# Peptidoglycan biosynthesis - Klebsiella pneumoniae subsp. pneumoniae KPNIH30
KEGG pathway kpw00550
Organism: Klebsiella pneumoniae subsp. pneumoniae KPNIH30 (Prokaryotes > Bacteria > Enterobacteria > Klebsiella)
Class: Metabolism > Glycan biosynthesis and metabolism

Peptidoglycan is a macromolecule made of long aminosugar strands cross-linked by short peptides. It forms the cell wall in bacteria surrounding the cytoplasmic membrane. The glycan strands are typically comprised of repeating N-acetylglucosamine (GlcNAc) and N-acetylmuramic acid (MurNAc) disaccharides. Each MurNAc is linked to a peptide of three to five amino acid residues. Disaccharide subunits are first assembled on the cytoplasmic side of the bacterial membrane on a polyisoprenoid anchor (lipid I and II). Polymerization of disaccharide subunits by transglycosylases and cross-linking of glycan strands by transpeptidases occur on the other side of the membrane. Bacterial cell wall biosynthesis inhibitors form a major class of antibiotics.

Reactions
UDP-N-acetyl-alpha-D-glucosamine => UDP-N-acetyl-3-(1-carboxyvinyl)-D-glucosamine. Phosphoenolpyruvate + UDP-N-acetyl-alpha-D-glucosamine <=> UDP-N-acetyl-3-(1-carboxyvinyl)-D-glucosamine + Orthophosphate (R00660, EC 2.5.1.7). Catalysed by UDP-N-acetylglucosamine 1-carboxyvinyltransferase: KPNIH30_23865.
UDP-N-acetyl-3-(1-carboxyvinyl)-D-glucosamine => UDP-N-acetylmuramate. UDP-N-acetylmuramate + NAD+ <=> UDP-N-acetyl-3-(1-carboxyvinyl)-D-glucosamine + NADH + H+ (R03191, EC 1.3.1.98). Catalysed by UDP-N-acetylmuramate dehydrogenase: murB (KPNIH30_01060).
UDP-N-acetylmuramate => UDP-N-acetylmuramoyl-L-alanine. ATP + UDP-N-acetylmuramate + L-Alanine <=> ADP + Orthophosphate + UDP-N-acetylmuramoyl-L-alanine (R03193, EC 6.3.2.8). Catalysed by UDP-N-acetylmuramate--alanine ligase: KPNIH30_04320.
UDP-N-acetylmuramoyl-L-alanine => UDP-N-acetylmuramoyl-L-alanyl-D-glutamate. ATP + UDP-N-acetylmuramoyl-L-alanine + D-Glutamate <=> ADP + Orthophosphate + UDP-N-acetylmuramoyl-L-alanyl-D-glutamate (R02783, EC 6.3.2.9). Catalysed by UDP-N-acetylmuramoylalanine--D-glutamate ligase: murD (KPNIH30_04305).
UDP-N-acetylmuramoyl-L-alanyl-gamma-D-glutamyl-L-lysine + D-Alanyl-D-alanine => UDPMurNAc(oyl-L-Ala-D-gamma-Glu-L-Lys-D-Ala-D-Ala). ATP + UDP-N-acetylmuramoyl-L-alanyl-gamma-D-glutamyl-L-lysine + D-Alanyl-D-alanine <=> ADP + Orthophosphate + UDPMurNAc(oyl-L-Ala-D-gamma-Glu-L-Lys-D-Ala-D-Ala) (R04573, EC 6.3.2.10). Catalysed by UDP-N-acetylmuramoyl-tripeptide--D-alanyl-D-alanine ligase: murF (KPNIH30_04295).
UDPMurNAc(oyl-L-Ala-D-gamma-Glu-L-Lys-D-Ala-D-Ala) + di-trans,poly-cis-Undecaprenyl phosphate => MurAc(oyl-L-Ala-D-gamma-Glu-L-Lys-D-Ala-D-Ala)-diphospho-undecaprenol. UDPMurNAc(oyl-L-Ala-D-gamma-Glu-L-Lys-D-Ala-D-Ala) + di-trans,poly-cis-Undecaprenyl phosphate <=> UMP + MurAc(oyl-L-Ala-D-gamma-Glu-L-Lys-D-Ala-D-Ala)-diphospho-undecaprenol (R05629, EC 2.7.8.13). Catalysed by phospho-N-acetylmuramoyl-pentapeptide-transferase: mraY (KPNIH30_04300).
MurAc(oyl-L-Ala-D-gamma-Glu-L-Lys-D-Ala-D-Ala)-diphospho-undecaprenol => Undecaprenyl-diphospho-N-acetylmuramoyl-(N-acetylglucosamine)-L-alanyl-gamma-D-glutamyl-L-lysyl-D-alanyl-D-alanine. MurAc(oyl-L-Ala-D-gamma-Glu-L-Lys-D-Ala-D-Ala)-diphospho-undecaprenol + UDP-N-acetyl-alpha-D-glucosamine <=> Undecaprenyl-diphospho-N-acetylmuramoyl-(N-acetylglucosamine)-L-alanyl-gamma-D-glutamyl-L-lysyl-D-alanyl-D-alanine + UDP (R05662, EC 2.4.1.227). Catalysed by UDP-N-acetylglucosamine--N-acetylmuramyl-(pentapeptide) pyrophosphoryl-undecaprenol N-acetylglucosamine transferase: murG (KPNIH30_04315).
UDP-N-acetylmuramoyl-L-alanyl-D-glutamate => UDP-N-acetylmuramoyl-L-alanyl-gamma-D-glutamyl-meso-2,6-diaminopimelate. ATP + UDP-N-acetylmuramoyl-L-alanyl-D-glutamate + meso-2,6-Diaminoheptanedioate <=> ADP + Orthophosphate + UDP-N-acetylmuramoyl-L-alanyl-gamma-D-glutamyl-meso-2,6-diaminopimelate (R02788, EC 6.3.2.13). Catalysed by UDP-N-acetylmuramoyl-L-alanyl-D-glutamate--2,6-diaminopimelate ligase: murE (KPNIH30_04290).
UDP-N-acetylmuramoyl-L-alanyl-gamma-D-glutamyl-meso-2,6-diaminopimelate + D-Alanyl-D-alanine => UDP-N-acetylmuramoyl-L-alanyl-D-glutamyl-6-carboxy-L-lysyl-D-alanyl-D-alanine. ATP + UDP-N-acetylmuramoyl-L-alanyl-gamma-D-glutamyl-meso-2,6-diaminopimelate + D-Alanyl-D-alanine <=> ADP + Orthophosphate + UDP-N-acetylmuramoyl-L-alanyl-D-glutamyl-6-carboxy-L-lysyl-D-alanyl-D-alanine (R04617, EC 6.3.2.10). Catalysed by UDP-N-acetylmuramoyl-tripeptide--D-alanyl-D-alanine ligase: murF.
UDP-N-acetylmuramoyl-L-alanyl-D-glutamyl-6-carboxy-L-lysyl-D-alanyl-D-alanine + di-trans,poly-cis-Undecaprenyl phosphate => Undecaprenyl-diphospho-N-acetylmuramoyl-L-alanyl-D-glutamyl-meso-2,6-diaminopimeloyl-D-alanyl-D-alanine. UDP-N-acetylmuramoyl-L-alanyl-D-glutamyl-6-carboxy-L-lysyl-D-alanyl-D-alanine + di-trans,poly-cis-Undecaprenyl phosphate <=> UMP + Undecaprenyl-diphospho-N-acetylmuramoyl-L-alanyl-D-glutamyl-meso-2,6-diaminopimeloyl-D-alanyl-D-alanine (R05630, EC 2.7.8.13). Catalysed by phospho-N-acetylmuramoyl-pentapeptide-transferase: mraY.
Undecaprenyl-diphospho-N-acetylmuramoyl-L-alanyl-D-glutamyl-meso-2,6-diaminopimeloyl-D-alanyl-D-alanine => Undecaprenyl-diphospho-N-acetylmuramoyl-(N-acetylglucosamine)-L-alanyl-D-glutamyl-meso-2,6-diaminopimeloyl-D-alanyl-D-alanine. Undecaprenyl-diphospho-N-acetylmuramoyl-L-alanyl-D-glutamyl-meso-2,6-diaminopimeloyl-D-alanyl-D-alanine + UDP-N-acetyl-alpha-D-glucosamine <=> Undecaprenyl-diphospho-N-acetylmuramoyl-(N-acetylglucosamine)-L-alanyl-D-glutamyl-meso-2,6-diaminopimeloyl-D-alanyl-D-alanine + UDP (R05032, EC 2.4.1.227). Catalysed by UDP-N-acetylglucosamine--N-acetylmuramyl-(pentapeptide) pyrophosphoryl-undecaprenol N-acetylglucosamine transferase: murG.
UDP-N-acetyl-3-(1-carboxyvinyl)-D-glucosamine => UDP-N-acetylmuramate. UDP-N-acetylmuramate + NADP+ <=> UDP-N-acetyl-3-(1-carboxyvinyl)-D-glucosamine + NADPH + H+ (R03192, EC 1.3.1.98). Catalysed by UDP-N-acetylmuramate dehydrogenase: murB.
D-Alanine <=> D-Alanyl-D-alanine. ATP + 2 D-Alanine <=> ADP + Orthophosphate + D-Alanyl-D-alanine (R01150, EC 6.3.2.4). Catalysed by D-alanine-D-alanine ligase: ddl (KPNIH30_04325), KPNIH30_05485.
trans,trans-Farnesyl diphosphate => di-trans,poly-cis-Undecaprenyl diphosphate. trans,trans-Farnesyl diphosphate + 8 Isopentenyl diphosphate <=> di-trans,poly-cis-Undecaprenyl diphosphate + 8 Diphosphate (R06447, EC 2.5.1.31). Catalysed by undecaprenyl diphosphate synthase: KPNIH30_04835.
di-trans,poly-cis-Undecaprenyl diphosphate => di-trans,poly-cis-Undecaprenyl phosphate. di-trans,poly-cis-Undecaprenyl diphosphate + H2O <=> di-trans,poly-cis-Undecaprenyl phosphate + Orthophosphate (R05627, EC 3.6.1.27). Catalysed by undecaprenyl-diphosphatase: KPNIH30_23115; undecaprenyl-diphosphatase: KPNIH30_08785.

Other genes on the map
mtgA (KPNIH30_23955): peptidoglycan transglycosylase [K03814; EC 2.4.99.28]
mrcA (KPNIH30_24800): penicillin-binding protein 1A [K05366; EC 2.4.99.28, 3.4.16.4]
mrcB (KPNIH30_04720): bifunctional glycosyl transferase/transpeptidase [K05365; EC 2.4.99.28, 3.4.16.4]
KPNIH30_19805: penicillin-binding protein 1C [K05367; EC 2.4.99.28]
KPNIH30_04310: flippase [K03588; EC 2.4.99.28]
KPNIH30_07715: cell wall shape-determining protein [K05837; EC 2.4.99.28]
KPNIH30_07720: penicillin-binding protein 2 [K05515; EC 3.4.16.4]
KPNIH30_14270: penicillin-binding protein [K05515; EC 3.4.16.4]
KPNIH30_04285: cell division protein FtsI [K03587; EC 3.4.16.4]
KPNIH30_16995: peptidoglycan synthase [K03587; EC 3.4.16.4]
KPNIH30_07705: D-alanyl-D-alanine carboxypeptidase [K07258; EC 3.4.16.4]
KPNIH30_08775: peptidase M15 [K07258; EC 3.4.16.4]
KPNIH30_17825: D-alanyl-D-alanine carboxypeptidase [K07258; EC 3.4.16.4]
KPNIH30_23830: D-alanyl-D-alanine carboxypeptidase [K07259; EC 3.4.16.4, 3.4.21.-]

Compounds on the map
UDP-N-acetyl-alpha-D-glucosamine; D-Alanine; trans,trans-Farnesyl diphosphate; UDP-N-acetylmuramoyl-L-alanyl-D-glutamate; D-Alanyl-D-alanine; UDP-N-acetylmuramate; UDP-N-acetylmuramoyl-L-alanine; di-trans,poly-cis-Undecaprenyl diphosphate; UDP-N-acetyl-3-(1-carboxyvinyl)-D-glucosamine; UDPMurNAc(oyl-L-Ala-D-gamma-Glu-L-Lys-D-Ala-D-Ala); MurAc(oyl-L-Ala-D-gamma-Glu-L-Lys-D-Ala-D-Ala)-diphospho-undecaprenol; UDP-N-acetylmuramoyl-L-alanyl-gamma-D-glutamyl-meso-2,6-diaminopimelate; UDP-N-acetylmuramoyl-L-alanyl-D-glutamyl-6-carboxy-L-lysyl-D-alanyl-D-alanine; UDP-N-acetylmuramoyl-L-alanyl-gamma-D-glutamyl-L-lysine; Undecaprenyl-diphospho-N-acetylmuramoyl-(N-acetylglucosamine)-L-alanyl-gamma-D-glutamyl-L-lysyl-D-alanyl-D-alanine; Undecaprenyl-diphospho-N-acetylmuramoyl-(N-acetylglucosamine)-L-alanyl-D-isoglutaminyl-L-lysyl-D-alanyl-D-alanine; Undecaprenyl-diphospho-N-acetylmuramoyl-(N-acetylglucosamine)-L-alanyl-D-isoglutaminyl-L-lysyl-(glycyl)5-D-alanyl-D-alanine; Crosslinked peptidoglycan; Undecaprenyl-diphospho-N-acetylmuramoyl-L-alanyl-D-glutamyl-meso-2,6-diaminopimeloyl-D-alanyl-D-alanine; Undecaprenyl-diphospho-N-acetylmuramoyl-(N-acetylglucosamine)-L-alanyl-D-glutamyl-meso-2,6-diaminopimeloyl-D-alanyl-D-alanine; Undecaprenyl-diphospho-N-acetylmuramoyl-(N-acetylglucosamine)-L-alanyl-D-isoglutaminyl-L-lysyl-(glycyl)-D-alanyl-D-alanine; Undecaprenyl-diphospho-N-acetylmuramoyl-(N-acetylglucosamine)-L-alanyl-D-isoglutaminyl-L-lysyl-(glycyl)3-D-alanyl-D-alanine; Undecaprenyl-diphospho-N-acetylmuramoyl-(N-acetylglucosamine)-L-alanyl-gamma-D-glutamyl-L-lysyl-(L-alanyl-L-alanyl)-D-alanyl-D-alanine; Undecaprenyl-diphospho-N-acetylmuramoyl-(N-acetylglucosamine)-L-alanyl-gamma-D-glutamyl-L-lysyl-(L-alanyl)-D-alanyl-D-alanine; di-trans,poly-cis-Undecaprenyl phosphate; di-trans,poly-cis-Undecaprenol; UDP-N-acetyl-alpha-D-muramoyl-L-alanyl-L-glutamate

Related pathways
D-Amino acid metabolism; Amino sugar and nucleotide sugar metabolism; Terpenoid backbone biosynthesis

··········

Required work:
Set down exactly the lines of the data above, beginning with the line that has "KPNIH30_17825: D-alanyl-D-alanine carboxypeptidase" and ending with the line that has "Compounds on the map", and no others.

Result of this task:
KPNIH30_17825: D-alanyl-D-alanine carboxypeptidase [K07258; EC 3.4.16.4]
KPNIH30_23830: D-alanyl-D-alanine carboxypeptidase [K07259; EC 3.4.16.4, 3.4.21.-]

Compounds on the map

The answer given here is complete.